Symfony 4 specific tasks for Capistrano v3 (inspired by capifony).

It leverages the following capistrano tasks to deploy a Symfony app

Version information

Version 1.x

This version is built for Symfony 2 and 3.

Go to Version 1 documentation.

Version 2.x

This version is built for Symfony 4.

You are currently on the Version 2 branch.

Installation

Specify your dependencies:

# Gemfile
source 'https://rubygems.org'
gem 'capistrano',  '~> 3.11'
gem 'capistrano-symfony', '~> 2.0.0'

Install your dependencies:

bundle install

When capistrano and capistrano-symfony is installed. Run the following command to set up your local files:

cap install

Make Capistrano aware of 'capistrano/symfony' by requiring capistrano-symfony in your new Capfile after require "capistrano/deploy".

# Capfile
# ...
require "capistrano/symfony"

If you use composer you might want this:

require "capistrano/composer"

Usage

cap staging deploy
cap production deploy

Settings

If you are using a standard Symfony Flex application that follows the best practises then you do not need to change/add anything to your deploy.rb other than what is required from Capistrano.

We do however expose the following settings (shown with default evaluated values) that can be modified to suit your project. Please refer to lib/capistrano/symfony/defaults.rb to see exactly how the defaults are set up.

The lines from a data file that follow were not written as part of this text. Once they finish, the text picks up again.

Column: 12935_2024_3447_MOESM1_ESM.txt--Yost_CD8_Memory
Genes (31): SH2D1A, AKNA, CST7, CMTM7, GZMK, MT1F, EOMES, APMAP, MT1X, TIGIT, CD8B, MLLT3, IL16, CLDND1, CMC1, DKK3, FKBP4, CD8A, MT1E, CHORDC1, IL9R, GIMAP4, GIMAP7, C1orf21, MT2A, TRAT1, GGA2, SEPTIN7, ENC1, AOAH, HSPE1

Column: 12935_2024_3447_MOESM1_ESM.txt--Yost_CD8_Eff_mem
Genes (68): GNPTAB, GZMB, CLIC3, PROK2, PRF1, SH2D2A, TFDP2, KLRD1, GK5, SASH3, ZEB2, GNLY, AOAH, TGFB1, PLEK, ABLIM1, SORL1, AKNA, KLRF1, CD247, C1orf21, SPN, FGFBP2, C12orf75, LITAF, SH2D1B, ABI3, FCGR3A, PRR5L, EFHD2, TYROBP, LAT2, GZMH, NHERF1, ARPC2, CHST12, IRF1, PRSS23, CTSW, AUTS2, ABHD17A, TGFBR3, LPCAT1, UPP1, CD300A, RASA3, NKG7, SYNE1, SPON2, PLAC8, UBE2F, S1PR5, SLC43A2, LDHA, OSTF1, GTF3C1, RASSF5, HSH2D, MGAT1, SAMD3, FTL, AGPAT4, SLA2, DSTN, S1PR1, KIR3DL1, S1PR4, APOBEC3G

Column: 12935_2024_3447_MOESM1_ESM.txt--Yost_CD8_Activated
Genes (96): LTB, NFKBIA, DDIT4, SCML4, PPP1R18, BCL2A1, SKAP1, CCNH, KLF6, ZC3H12A, JUNB, PER1, NFKBIZ, CSRNP1, EVL, CCL4L2, IFITM2, RPS10, UBC, TMSB10, BTG2, DUSP1, STAT1, SLC2A3, KCNA3, KLF10, ITGB2, HSPA6, FOS, BTG3, CD48, SAT1, HNRNPDL, PIM1, ZNF331, CCL3, IFNG, ZC3HAV1, TNF, ZFP36L1, TUBA1A, REL, SLC38A2, RGS16, GZMA, RGS1, BRD2, CD69, PNRC1, ACAP1, TUBB, HSPA1A, JUN, CYTIP, CKS2, RORA, GSTK1, ZFP36L2, TNFSF9, TNFAIP3, CCND3, RHOB, BHLHE40, IER2, HLA-DQB1, TUBB2A, TSC22D3, MYADM, CCL5, NR4A1, MYL12A, PMAIP1, ACTB, EZR, CMC2, DNAJB1, NR4A2, CLIC1, ZNF683, MCL1, IFRD1, PPP1R15A, IER3, TUBB4B, XCL2, CCL4, FOSB, ACTG1, HSPA1B, GADD45B, IFITM3, XCL1, CDKN1A, STOM, CD52, EGR1

Column: 12935_2024_3447_MOESM1_ESM.txt--Yost_CD8_Act_Exh
Genes (98): CLIC1, PTTG1, HLA-DRB1, ITGA4, NAB1, IFNG, CBLB, GBP5, NKG7, CD27, VCAM1, HLA-DMA, ACP5, TNIP3, SAMSN1, HNRNPLL, CTSD, RAB27A, MYL12A, ANKRD10, CTSC, PAG1, TNFRSF9, CD70, CCL5, CRTAM, ITGB7, GZMB, NFKBIZ, CXCL13, LYST, IFI16, HLA-DQB1, ACTB, HNRNPDL, GEM, ENTPD1, SKAP1, HMGB2, CD38, HAVCR2, PDCD1, SEC14L1, SNAP47, HLA-DQA1, NAMPT, COTL1, LY6E, IFI6, RHOB, TSC22D3, PTMS, CD74, TNFSF4, CLEC2B, BTG3, ITGB2, DUSP4, RNF213, LSP1, CD82, PKM, SIRPG, PRF1, RBPJ, HLA-DRB5, CHN1, CCL3, ICOS, PIM3, MTHFD2, GZMH, EVL, CTLA4, VAMP2, RGS1, IGFLR1, LAG3, CKS2, SYNGR2, ITGAE, GZMA, NDFIP2, ARL6IP5, CDKN2A, CHST12, TOX, TANK, PHLDA1, THEMIS, CCL4L2, APOBEC3C, ITM2A, BHLHE40, BLOC1S1, CARD16, TUBB, CCL4

Column: 12935_2024_3447_MOESM1_ESM.txt--Yost_CD8_Exh
Genes (100): MAST4, TIGIT, CXCL13, KRT86, GALNT2, PTPN22, LSP1, CXCR6, SEC14L1, GRAMD1A, TNFRSF9, SQLE, CREBZF, SLC2A8, PDE7B, MT2A, CD2, SOX4, ENTPD1, GATA3, ID2, FKBP1A, CD9, PHLDA1, PRDX5, CTSD, NAP1L4, RBPJ, ZBED2, SLC1A4, GEM, TNFRSF18, SLA2, KRT81, GNG4, ZNF282, CAMK4, SYTL3, EID1, RALA, CSGALNACT1, CD82, SYTL2, AKAP5, RAB27A, CARD16, LAYN, IL2RB, BATF, CD7, GNLY, GOLIM4, GTF3C1, MYO7A, PLAAT4, GZMB, CD3D, PGK1, ASB2, HMOX1, PDE3B, APLP2, PKM, CTSW, CHST12, PKIA, CSF1, SYNGR2, RGS2, NELL2, LAG3, CTLA4, ACP5, ATP10D, ITGAE, PTMS, CARS1, CD63, CAPG, PRKAR1A, KIR2DL4, SAMSN1, AHI1, IGFLR1, PRF1, HLA-DQA1, HLA-DRB1, DUSP4, ATP8B4, GPR65, HLA-DRB5, SNX9, ETV1, PPM1G, HAVCR2, KLRC1, S100A4, VCAM1, MTSS1, ALOX5AP

Column: 12935_2024_3447_MOESM1_ESM.txt--Jansen_Stem_like
Genes (53): SSBP2, TPRG1, KLF3, GCSAM, LRRC2, IL18RAP, CYB561, TGFBR3, CCR6, IL18R1, CD226, TNFSF14, PLAC8, RPS6KA2, KLRB1, RIMKLB, SESN1, GALNT3, ITGA5, SPEF2, RAPGEF5, KCNA3, SCML4, IL7R, MYBL1, TMEM71, EGR1, PLCB1, ENPP5, STAT4, TGFBI, JAML, FAM241A, MPZL3, GLIPR1, ADRB2, TCF7, MYC, DENND5A, CAMK4, RORA, ABCB1, RASGRF2, LY9, PRNP, ANXA1, DPP4, GPR183, CD83, SLAMF1, SPART, SORL1, MPP7

Column: 12935_2024_3447_MOESM1_ESM.txt--Jansen_Term_diff
Genes (70): VCAM1, RUMY2, DPF3, PBK, BMERB1, KIF4A, ETV1, HROB, PTMS, ABHD17C, PAX9, PRRG4, AFAP1L2, VSIG10, LMCD1, SKA3, CD200R1, NR5A2, CTTN, SMIM24, GRK3, P2RY1, VANGL1, TMCC2, HMOX1, ARMC9, DEPDC1B, TOX2, MOXD1, PTPRF, CCDC141, SESTD1, PLK4, GNB4, PVR, CXCL13, SERP2, BARX2, MND1, PIP5K1B, TICRR, JAM2, NUDT10, SMIM43, AKAP5, FZD6, CAV1, BTNL9, POLQ, QPRT, TIAM1, GINS1, LHFPL6, HAVCR2, CD200, TSHZ2, CADM1, KIF14, GAS7, TP73, HLA-DQA1, TNFRSF9, ATP9A, ENTPD1, HAVCR1, KIF7, SEMA4A, SKA1, FAM111B, RAB38

Column: 12935_2024_3447_MOESM1_ESM.txt--Caushi_CD8-TRM_1
Genes (50): GALNT2, KLRD1, PRF1, MATK, SLC7A5, GNLY, ITGAE, CD69, ANKRD28, SYTL2, SRRT, SPRY1, GPR65, CCL5, ITGA1, GZMB, RGCC, ADGRE5, GZMH, ITM2C, XCL1, CD8B, ZNF683, SLA2, RUNX3, XCL2, KLRC1, PTGER2, LGALS1, GABARAPL1, ABCB1, CTSW, NELL2, LGALS3, CD7, PTGER4, IFNG, CCL4, TSC22D3, GLUL, LDLRAD4, YBX3, HOPX, GFPT2, FXYD2, LAG3, CD8A, CAPG, AUTS2, AOAH

Column: 12935_2024_3447_MOESM1_ESM.txt--Caushi_CD8-Effector_1
Genes (66): CCL4, RGCC, PECAM1, HLA-DPA1, KLRG1, SLC7A5, CD27, DKK3, IFNGR1, FAM177A1, CD8A, TRAT1, ATP1B3, CCL5, P2RY8, RUNX3, EPHA4, SRSF7, DUSP4, KLF3, TNFRSF9, ZNF331, ENC1, RGPD2, SAMD3, CD74, NR4A3, TC2N, TNFSF9, TSPYL2, NKG7, CEMIP2, HNRNPLL, GZMA, CRTAM, CLEC2B, VPS37B, LITAF, FABP5, EOMES, HLA-DRB1, MARCKSL1, YPEL5, AOAH, HLA-DPB1, ZEB2, LDHA, CD8B, RNF19A, LYAR, PIK3R1, CCL4L2, ITM2C, DTHD1, SH2D1A, CXCR3, LYST, METRNL, YBX3, AUTS2, CLDND1, GZMK, APOBEC3G, CST7, SRRT, RGS1

Column: 12935_2024_3447_MOESM1_ESM.txt--Caushi_CD4-Th_1
Genes (40): IL7R, DDIT4, SORL1, AQP3, SOCS1, RASGRP2, RCSD1, CTSL, AHNAK, TLE4, ERN1, GLIPR1, PTGER4, DPP4, KLRB1, KCNA3, MID1IP1, GATA3, PNP, INPP4B, IL2, TTC39C, S100A11, TSC22D3, CD40LG, ARL4A, PTGER2, ANKRD28, SAMSN1, FXYD7, GPR183, CDC14A, SCML4, RGCC, TNFAIP8, CCR7, TXNIP, SESN1, PLAC8, CD69

Column: 12935_2024_3447_MOESM1_ESM.txt--Caushi_CD8-Effector_2
Genes (75): CD200R1, CCL3L1, CEMIP2, CRTAM, SAMD3, GZMK, TIGIT, CCL4L2, FABP5, IFNG, SLAMF7, ITM2A, SH2D1A, CD8A, GZMA, LYAR, SRRT, CD74, KLRG1, VCAM1, CST7, HLA-DRA, SRSF7, HNRNPLL, ITM2C, MCOLN2, CTSC, TNFRSF9, HLA-DPA1, CCL4, DTHD1, RNF19A, EOMES, PECAM1, TTN, PTTG1, SLA, FASLG, TRAT1, CLEC2B, TNFSF9, CCL3, LAG3, CCL5, HLA-DPB1, XCL1, HLA-DQB1, HLA-DQA1, TAGAP, PLEK, GZMH, TOX, CD27, BICDL1, DUSP4, SLF1, AOAH, NKG7, PRF1, LITAF, CLDND1, RGS1, PDCD1, XCL2, TNIP3, PYHIN1, CD8B, LYST, ENC1, APOBEC3G, EDARADD, PIK3R1, GIMAP4, RUNX3, HLA-DRB1

Column: 12935_2024_3447_MOESM1_ESM.txt--Caushi_CD4-Th_2
Genes (30): CAPG, SAMSN1, GNA15, CXCR6, RUNX2, GPR25, STING1, ADAM19, KLRB1, PPARG, GLUL, CD52, ANKRD28, SH3TC1, CD4, ALOX5AP, S100A4, FRMD4B, FKBP5, NR3C1, GLIPR1, GADD45G, RBPJ, CLU, CCR6, HOPX, CD40LG, LGALS3, PDCL3, PLIN2

Column: 12935_2024_3447_MOESM1_ESM.txt--Caushi_CD4-Treg
Genes (99): FAM184A, THADA, HOXB2, TNFRSF4, TNFRSF9, SESN3, FCMR, YPEL2, TRAF1, SAMSN1, IL6ST, FBLN7, TBC1D4, LRRC32, IL1R2, ENTPD1, TNIK, LTB, SAMHD1, CD4, PRDM1, SLAMF1, CD7, PKIA, CTSC, CCR4, GPCPD1, HPGD, RGS1, BEX3, GNG8, TSPYL2, SOX4, IL6R, ZC3H12D, MAGEH1, FAS, ADTRP, S100A4, UGP2, TTN, CD70, ANKRD12, STING1, GEM, ICAM2, CRADD, BCL2L11, CARD16, FOXP3, GBP5, LAYN, CCR6, CD27, CCR8, FRMD4B, LAIR2, SNX9, BATF, ZC2HC1A, PMCH, RTKN2, CTLA4, F5, IPCEF1, CORO1B, LGMN, ICOS, RORA, IL2RA, ICA1, MAST4, CXCR6, SETD7, ARID5B, PABIR3, NCOR2, DUSP10, GLRX, FOXP1, CCNG2, TIAM1, SELL, RBKS, FAAH2, NABP1, ATP1B1, CCDC141, GCNT1, TNFRSF18, CD177, TIGIT, PIM2, IL1R1, PFKFB3, IKZF2, CD28, LEF1, WDR74

Column: 12935_2024_3447_MOESM1_ESM.txt--Caushi_MAIT
Genes (62): TMIGD2, KLRB1, SESN1, ZBTB16, IL4I1, NCR3, SNX9, GPR65, IL17A, NR1D1, IL22, TNFSF13B, GLIPR1, SVIL, TTC39C, MGAT4A, AHNAK, CA2, TNFAIP8, RORC, THBS1, DSE, NFKB1, ERN1, S100A4, IL18RAP, KDSR, ARL4A, NINJ1, YWHAH, CXCR6, PTPN13, AQP3, ANKRD28, GPR183, MCAM, ABCB1, PABPC1, SYTL2, CCNH, PNP, HPGD, LTB, SLC4A10, DPP4, RORA, SATB1, FURIN, IL23R, CCR6, MYBL1, LTK, IFNGR1, TLE1, GNA15, IL7R, PDE4D, S100A6, GYG1, PRNP, MAP3K4, LGALS3

Column: 12935_2024_3447_MOESM1_ESM.txt--Caushi_CD4-Tfh_1
Genes (105): SLC2A3, MAL, RNF19A, DDIT4, CD4, ARID5B, SESN3, PRMT9, SNX9, TOX, ALG13, PFKFB3, CD28, PTGER4, ITM2A, SESN1, FBLN7, CMSS1, PDE7B, MAML2, SOCS1, PLIN2, TBC1D4, NMB, SERINC5, ARID5A, GNG4, INPP4B, TSHZ2, ZDBF2, BEX2, PABPC1, CCR4, ZNF831, RILPL2, IL6R, ITK, CTLA4, MAGEH1, CXCL13, PGAP1, CREM, IL6ST, CD40LG, HOOK2, TRIM8, CORO1B, TIGIT, TCF7, PGM2L1, ICA1, TNFSF8, CD200, GLIPR1, CRYBG1, WDR74, FAM177A1, CXCR5, IGFBP4, KLRB1, ZCCHC12, LHFPL6, CCR7, THADA, FCMR, ARMH1, ANKRD12, SRGN, BATF, NR3C1, FKBP5, TNFRSF4, ICOS, TNFAIP8, SH3TC1, PMCH, PTPN13, SC5D, G0S2, SELL, ZBTB10, FAAH2, TIAM1, TP53INP1, CYSLTR1, CH25H, CPM, SCML1, AP3M2, SATB1, PASK, YPEL5, CITED2, MAF, ZNF331, CD5, GEM, KIAA0319L, AHI1, TNIK, LEF1, GPR183, RNF130, CHN1, GPCPD1

Column: 12935_2024_3447_MOESM1_ESM.txt--Caushi_Stem-like_memory
Genes (75): PCSK1N, RILPL2, TRABD2A, SLC2A3, SC5D, ABLIM1, IL7R, FOXP1, ZNF331, TCF7, MAL, TSHZ2, P2RY8, CD5, EMP3, RASGRP2, PTGER4, ARID5A, PASK, SELL, ANKRD12, AP3M2, YPEL5, PABPC1, MAML2, CD28, LPAR6, CCR4, IL6R, FCMR, FXYD7, CYSLTR1, CRYBG1, ARMH1, SATB1, PLAC8, WDR74, CMSS1, RIPOR2, ALG13, TESPA1, RIC3, SCML1, TXK, GPCPD1, AQP3, SESN3, SERINC5, GPR183, SORL1, INPP4B, S1PR1, FAAH2, SAMHD1, ARRDC2, BACH2, TAF4B, BEX3, ZBTB10, ADTRP, LEF1, TNFSF8, CXCR5, CCR7, KLF3, FAM177A1, C1orf162, PGAP1, ICAM2, LTB, GIMAP7, BEX2, NELL2, ITGB1, ITGA6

# symfony-standard edition directories
set :bin_path, "bin"
set :config_path, "config"
set :var_path, "var"
set :web_path, "public"

# The next settings are lazily evaluated from the above values, so take care
# when modifying them
set :log_path, "var/log"
set :cache_path, "var/cache"

set :symfony_console_path, "bin/console"
set :symfony_console_flags, "--no-debug"

# asset management
set :assets_install_path, "public"
set :assets_install_flags,  '--symlink'

# Share files/directories between releases
set :linked_dirs, ["var/log"]
set :linked_files, []
# To use a .env file:
#set :linked_files, [".env"]

# Set correct permissions between releases, this is turned off by default
set :file_permissions_paths, ["var"]
set :permission_method, false

# Role filtering
set :symfony_roles, :all
set :symfony_deploy_roles, :all

# Add extra environment variables: 
set :default_env, {
 'APP_ENV' => 'prod'
 'SECRET' => 'foobar'
}

Flow

capistrano-symfony hooks into the flow offered by capistrano. It adds to that flow like so

  • symfony:create_cache_dir
  • symfony:set_permissions
  • symfony:cache:warmup
deploy
|__ deploy:starting
|   |__ [before]
|   |   |__ deploy:ensure_stage
|   |   |__ deploy:set_shared_assets
|   |__ deploy:check
|__ deploy:started
|__ deploy:updating
|   |__ git:create_release
|   |__ deploy:symlink:shared
|   |__ symfony:create_cache_dir
|   |__ symfony:set_permissions
|   |__ symfony:make_console_executable
|__ deploy:updated
|   |__ symfony:cache:warmup
|__ deploy:publishing
|   |__ deploy:symlink:release
|   |__ deploy:restart
|__ deploy:published
|__ deploy:finishing
|   |__ deploy:cleanup
|__ deploy:finished
    |__ deploy:log_revision

File permissions

Set the permission_method variable to one of :chmod, :acl, or :chgrp in your deploy.rb to handle the common scenario of a web user and the deploy user being different.

Both will need access to the files/directories such as var/cache and public/uploads (if you handle uploads). Set file_permissions_users to your webserver user

Example:

# deploy.rb

set :permission_method, :acl
set :file_permissions_users, ["nginx"]
set :file_permissions_paths, ["var", "public/uploads"]

Note: Using :acl requires that setfacl be available on your deployment target. Note: If you are getting an error like setfacl: Option -m: Invalid argument near character 3,
it means that the users in file_permissions_users do not exist on your deployment target.

See the symfony documentation and the file permission capistrano plugin for reference.

Integrated common tasks

The following common tasks are available:

  • symfony:assets:install

So you can use them with hooks in your project's deploy.rb like this:

after 'deploy:updated', 'symfony:assets:install'
before 'deploy:updated', 'symfony:build_bootstrap'

Using the Symfony console

A task wrapping the symfony console is provided, making it easy to create tasks that call console methods.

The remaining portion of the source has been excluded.